## [What needs to be done]
Below is a block of entries; repeat exactly the lines starting at the line that contains "CHCOAL: 6-carboxyhexanoate-CoA ligase" and ending at the line that contains "DAGK120: diacylglycerol kinase", both included.

## [Data to examine]
PSD140: Phosphatidylserine decarboxylase (n-C14:0) | H+ + phosphatidylserine (ditetradecanoyl, n-C14:0) => CO2 + phosphatidylethanolamine (ditetradecanoyl, n-C14:0) | cytosol | 4.1.1.65 | A1UO_RS02630 or WP_000934925.1 | -
ALAAH: N-Acyl-L-amino-acid amidohydrolase | N-Acyl-L-amino acid + H2O <=> R total + H+ + L-2-Amino acid | cytosol | - | WP_001277792.1 | -
CHCOAL: 6-carboxyhexanoate-CoA ligase | ATP + CoA + Pimelate => AMP + Pimeloyl-CoA + Diphosphate | cytosol | 6.2.1.14 | - | -
DAGK120: diacylglycerol kinase (n-C12:0) | 1,2-Diacyl-sn-glycerol (didodecanoyl, n-C12:0) + ATP => ADP + H+ + 1,2-didodecanoyl-sn-glycerol 3-phosphate | cytosol | 2.7.1.107 | WP_000002913.1 or A1UO_RS03510 | -
DAGK140: diacylglycerol kinase (n-C14:0) | 1,2-Diacyl-sn-glycerol (ditetradecanoyl, n-C14:0) + ATP => ADP + H+ + 1,2-ditetradecanoyl-sn-glycerol 3-phosphate | cytosol | 2.7.1.107 | A1UO_RS03510 or WP_000002913.1 | -
DAGK141: diacylglycerol kinase (n-C14:1) | 1,2-Diacyl-sn-glycerol (ditetradec-7-enoyl, n-C14:1) + ATP => ADP + H+ + 1,2-ditetradec-7-enoyl-sn-glycerol 3-phosphate | cytosol | 2.7.1.107 | A1UO_RS03510 or WP_000002913.1 | -
DAGK160: diacylglycerol kinase (n-C16:0) | 1,2-Diacyl-sn-glycerol (dihexadecanoyl, n-C16:0) + ATP => ADP + H+ + 1,2-dihexadecanoyl-sn-glycerol 3-phosphate | cytosol | 2.7.1.107 | WP_000002913.1 or A1UO_RS03510 | -
DAGK161: diacylglycerol kinase (n-C16:1) | 1,2-Diacyl-sn-glycerol (dihexadec-9-enoyl, n-C16:1) + ATP => ADP + H+ + 1,2-dihexadec-9-enoyl-sn-glycerol 3-phosphate | cytosol | 2.7.1.107 | WP_000002913.1 or A1UO_RS03510 | -
DAGK180: diacylglycerol kinase (n-C18:0) | 1,2-Diacyl-sn-glycerol (dioctadecanoyl, n-C18:0) + ATP => ADP + H+ + 1,2-dioctadecanoyl-sn-glycerol 3-phosphate | cytosol | 2.7.1.107 | A1UO_RS03510 or WP_000002913.1 | -
DAGK181: diacylglycerol kinase (n-C18:1) | 1,2-Diacyl-sn-glycerol (dioctadec-11-enoyl, n-C18:1) + ATP => ADP + H+ + 1,2-dioctadec-11-enoyl-sn-glycerol 3-phosphate | cytosol | 2.7.1.107 | WP_000002913.1 or A1UO_RS03510 | -
EPCTX: Ethanolamine-Phosphate Cytidylyltransferase | (2-Aminoethyl)phosphonate + CTP + H+ => CMP-2-aminoethylphosphonate + Diphosphate | cytosol | 2.7.7.14 | A1UO_RS21650 | -
GPDDA1: Glycerophosphodiester Phosphodiesterase (Glycerophosphocholine) | sn-Glycero-3-phosphocholine + H2O => Choline + Glycerol 3-phosphate + H+ | cytosol | 3.1.4.2, 3.1.4.46 | (WP_000073563.1 or WP_000779071.1 or A1UO_RS06760) or A1UO_RS13090 | -
CHOLDH: Choline dehydrogenase (NADP) | Choline + NADP+ <=> betaine aldehyde + H+ + NADPH | cytosol | - | A1UO_RS16935 or WP_001058802.1 or WP_000645196.1 or WP_000135343.1 or A1UO_RS02095 or WP_001362455.1 or A1UO_RS18215 or A1UO_RS23070 or WP_001519241.1 or A1UO_RS05980 | -
HMR_0634: Phosphatidylcholine:Sterol O-Acyltransferase | cholesterol + Phosphatidylcholine => lysophosphatidylcholine + cholesterol ester | cytosol | 2.3.1.43 | WP_000524972.1 or A1UO_RS20750 or WP_001550861.1 | -
LPCHOL23AM: Lysolecithin 2,3-acylmutase | 2-Acyl-Sn-Glycero-3-Phosphocholine <=> lysophosphatidylcholine | cytosol | - | WP_000071134.1 or A1UO_RS07985 or WP_000251875.1 or A1UO_RS01625 | -
IAHDGK: anteisoheptadecanoyl-Diacylglycerol kinase | 1,2-Dianteisoheptadecanoyl-sn-glycerol + ATP => ADP + H+ + 1,2-dianteisoheptadecanoyl-sn-glycerol 3-phosphate (14-methyl-hexadecanoyl, anteiso-C17) | cytosol | 2.7.1.107 | A1UO_RS03510 or WP_000002913.1 | -
IAPDGK: anteisopentadecanoyl-Diacylglycerol kinase | 1,2-Dianteisopentadecanoyl-sn-glycerol + ATP => ADP + H+ + 1,2-dianteisopentadecanoyl-sn-glycerol 3-phosphate (12-methyl-tetradecanoyl, anteiso-C15) | cytosol | 2.7.1.107 | WP_000002913.1 or A1UO_RS03510 | -
IHDGK: isoheptadecanoyl-Diacylglycerol kinase | 1,2-Diisoheptadecanoyl-sn-glycerol + ATP => ADP + H+ + 1,2-diisoheptadecanoyl-sn-glycerol 3-phosphate (15-methyl-hexadecanoyl, iso-C17) | cytosol | 2.7.1.107 | WP_000002913.1 or A1UO_RS03510 | -
IHXDGK: isohexadecanoyl-Diacylglycerol kinase | 1,2-Diisohexadecanoyl-sn-glycerol + ATP => ADP + H+ + 1,2-diisohexadecanoyl-sn-glycerol 3-phosphate (14-methyl-pentadecanoyl, iso-C16) | cytosol | 2.7.1.107 | A1UO_RS03510 or WP_000002913.1 | -
IPDGK: isopentadecanoyl-Diacylglycerol kinase | 1,2-Diisopentadecanoyl-sn-glycerol + ATP => ADP + H+ + 1,2-diisopentadecanoyl-sn-glycerol 3-phosphate (13-methyl-tetradecanoyl, iso-C15) | cytosol | 2.7.1.107 | WP_000002913.1 or A1UO_RS03510 | -
ITDGK: isotetradecanoyl-Diacylglycerol kinase | 1,2-Diisotetradecanoyl-sn-glycerol + ATP => ADP + H+ + 1,2-diisotetradecanoyl-sn-glycerol 3-phosphate (12-methyl-tridecanoyl, iso-C14) | cytosol | 2.7.1.107 | WP_000002913.1 or A1UO_RS03510 | -
LPLIPAL1E120: Lysophospholipase L1 (2-acylglycerophosphoethanolamine, n-C12:0) | 1-Acyl-sn-glycero-3-phosphoethanolamine (n-C12:0) + H2O => laurate + sn-Glycero-3-phosphoethanolamine + H+ | cytosol | 3.1.1.5 | A1UO_RS04740 or WP_000487654.1 | -
GPDDA2: Glycerophosphodiester phosphodiesterase (Glycerophosphoethanolamine) | sn-Glycero-3-phosphoethanolamine + H2O => Ethanolamine + Glycerol 3-phosphate + H+ | cytosol | 3.1.4.46 | (WP_000073563.1 or WP_000779071.1 or A1UO_RS06760) or A1UO_RS13090 | -
LPLIPAL1E140: Lysophospholipase L1 (2-acylglycerophosphoethanolamine, n-C14:0) | 1-Acyl-sn-glycero-3-phosphoethanolamine (n-C14:0) + H2O => sn-Glycero-3-phosphoethanolamine + H+ + tetradecanoate (n-C14:0) | cytosol | 3.1.1.5 | A1UO_RS04740 or WP_000487654.1 | -
LPLIPAL1E141: Lysophospholipase L1 (2-acylglycerophosphoethanolamine, n-C14:1) | 1-Acyl-sn-glycero-3-phosphoethanolamine (n-C14:1) + H2O => sn-Glycero-3-phosphoethanolamine + H+ + tetradecenoate (n-C14:1) | cytosol | 3.1.1.5 | A1UO_RS04740 or WP_000487654.1 | -
LPLIPAL1E160: Lysophospholipase L1 (2-acylglycerophosphoethanolamine, n-C16:0) | 1-Acyl-sn-glycero-3-phosphoethanolamine (n-C16:0) + H2O => sn-Glycero-3-phosphoethanolamine + H+ + Hexadecanoate (n-C16:0) | cytosol | 3.1.1.5 | A1UO_RS04740 or WP_000487654.1 | -
LPLIPAL1E161: Lysophospholipase L1 (2-acylglycerophosphoethanolamine, n-C16:1) | 1-Acyl-sn-glycero-3-phosphoethanolamine (n-C16:1) + H2O => sn-Glycero-3-phosphoethanolamine + H+ + Hexadecenoate (n-C16:1) | cytosol | 3.1.1.5 | WP_000487654.1 or A1UO_RS04740 | -
LPLIPAL1E180: Lysophospholipase L1 (2-acylglycerophosphoethanolamine, n-C18:0) | 1-Acyl-sn-glycero-3-phosphoethanolamine (n-C18:0) + H2O => sn-Glycero-3-phosphoethanolamine + H+ + octadecanoate (n-C18:0) | cytosol | 3.1.1.5 | A1UO_RS04740 or WP_000487654.1 | -
LPLIPAL1E181: Lysophospholipase L1 (2-acylglycerophosphoethanolamine, n-C18:1) | 1-Acyl-sn-glycero-3-phosphoethanolamine (n-C18:1) + H2O => sn-Glycero-3-phosphoethanolamine + H+ + octadecenoate (n-C18:1) | cytosol | 3.1.1.5 | WP_000487654.1 or A1UO_RS04740 | -
LPLIPAL1G120: Lysophospholipase L1 (2-acylglycerophosphoglycerol, n-C12:0) | 1-Acyl-sn-glycero-3-phosphoglycerol (n-C12:0) + H2O => laurate + Glycerophosphoglycerol + H+ | cytosol | 3.1.1.5 | WP_000487654.1 or A1UO_RS04740 | -
GPDDA4: Glycerophosphodiester phosphodiesterase (Glycerophosphoglycerol) | Glycerophosphoglycerol + H2O => Glycerol 3-phosphate + Glycerol + H+ | cytosol | 3.1.4.46 | (WP_000779071.1 or WP_000073563.1 or A1UO_RS06760) or A1UO_RS13090 | -
LPLIPAL1G140: Lysophospholipase L1 (2-acylglycerophosphoglycerol, n-C14:0) | 1-Acyl-sn-glycero-3-phosphoglycerol (n-C14:0) + H2O => Glycerophosphoglycerol + H+ + tetradecanoate (n-C14:0) | cytosol | 3.1.1.5 | WP_000487654.1 or A1UO_RS04740 | -
LPLIPAL1G141: Lysophospholipase L1 (2-acylglycerophosphoglycerol, n-C14:1) | 1-Acyl-sn-glycero-3-phosphoglycerol (n-C14:1) + H2O => Glycerophosphoglycerol + H+ + tetradecenoate (n-C14:1) | cytosol | 3.1.1.5 | WP_000487654.1 or A1UO_RS04740 | -
LPLIPAL1G160: Lysophospholipase L1 (2-acylglycerophosphoglycerol, n-C16:0) | 1-Acyl-sn-glycero-3-phosphoglycerol (n-C16:0) + H2O => Glycerophosphoglycerol + H+ + Hexadecanoate (n-C16:0) | cytosol | 3.1.1.5 | WP_000487654.1 or A1UO_RS04740 | -
LPLIPAL1G161: Lysophospholipase L1 (2-acylglycerophosphoglycerol, n-C16:1) | 1-Acyl-sn-glycero-3-phosphoglycerol (n-C16:1) + H2O => Glycerophosphoglycerol + H+ + Hexadecenoate (n-C16:1) | cytosol | 3.1.1.5 | A1UO_RS04740 or WP_000487654.1 | -
LPLIPAL1G180: Lysophospholipase L1 (2-acylglycerophosphoglycerol, n-C18:0) | 1-Acyl-sn-glycero-3-phosphoglycerol (n-C18:0) + H2O => Glycerophosphoglycerol + H+ + octadecanoate (n-C18:0) | cytosol | 3.1.1.5 | A1UO_RS04740 or WP_000487654.1 | -
LPLIPAL1G181: Lysophospholipase L1 (2-acylglycerophosphoglycerol, n-C18:1) | 1-Acyl-sn-glycero-3-phosphoglycerol (n-C18:1) + H2O => Glycerophosphoglycerol + H+ + octadecenoate (n-C18:1) | cytosol | 3.1.1.5 | WP_000487654.1 or A1UO_RS04740 | -
LPLIPAL2A120: Lysophospholipase L2 (2-acylglycerophosphotidate, n-C12:0) | 2-dodecanoyl-sn-glycerol 3-phosphate + H2O => laurate + Glycerol 3-phosphate + 2 H+ | cytosol | 3.1.1.5 | WP_000487654.1 or A1UO_RS04740 | -
LPLIPAL2A140: Lysophospholipase L2 (2-acylglycerophosphotidate, n-C14:0) | 2-tetradecanoyl-sn-glycerol 3-phosphate + H2O => Glycerol 3-phosphate + 2 H+ + tetradecanoate (n-C14:0) | cytosol | 3.1.1.5 | A1UO_RS04740 or WP_000487654.1 | -
LPLIPAL2A141: Lysophospholipase L2 (2-acylglycerophosphotidate, n-C14:1) | 2-tetradec-7-enoyl-sn-glycerol 3-phosphate + H2O => Glycerol 3-phosphate + 2 H+ + tetradecenoate (n-C14:1) | cytosol | 3.1.1.5 | A1UO_RS04740 or WP_000487654.1 | -
LPLIPAL2A160: Lysophospholipase L2 (2-acylglycerophosphotidate, n-C16:0) | 2-hexadecanoyl-sn-glycerol 3-phosphate + H2O => Glycerol 3-phosphate + 2 H+ + Hexadecanoate (n-C16:0) | cytosol | 3.1.1.5 | WP_000487654.1 or A1UO_RS04740 | -
LPLIPAL2A161: Lysophospholipase L2 (2-acylglycerophosphotidate, n-C16:1) | 2-hexadec-9-enoyl-sn-glycerol 3-phosphate + H2O => Glycerol 3-phosphate + 2 H+ + Hexadecenoate (n-C16:1) | cytosol | 3.1.1.5 | A1UO_RS04740 or WP_000487654.1 | -
LPLIPAL2A180: Lysophospholipase L2 (2-acylglycerophosphotidate, n-C18:0) | 2-octadecanoyl-sn-glycerol 3-phosphate + H2O => Glycerol 3-phosphate + 2 H+ + octadecanoate (n-C18:0) | cytosol | 3.1.1.5 | WP_000487654.1 or A1UO_RS04740 | -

## [Problem solution]
CHCOAL: 6-carboxyhexanoate-CoA ligase | ATP + CoA + Pimelate => AMP + Pimeloyl-CoA + Diphosphate | cytosol | 6.2.1.14 | - | -
DAGK120: diacylglycerol kinase (n-C12:0) | 1,2-Diacyl-sn-glycerol (didodecanoyl, n-C12:0) + ATP => ADP + H+ + 1,2-didodecanoyl-sn-glycerol 3-phosphate | cytosol | 2.7.1.107 | WP_000002913.1 or A1UO_RS03510 | -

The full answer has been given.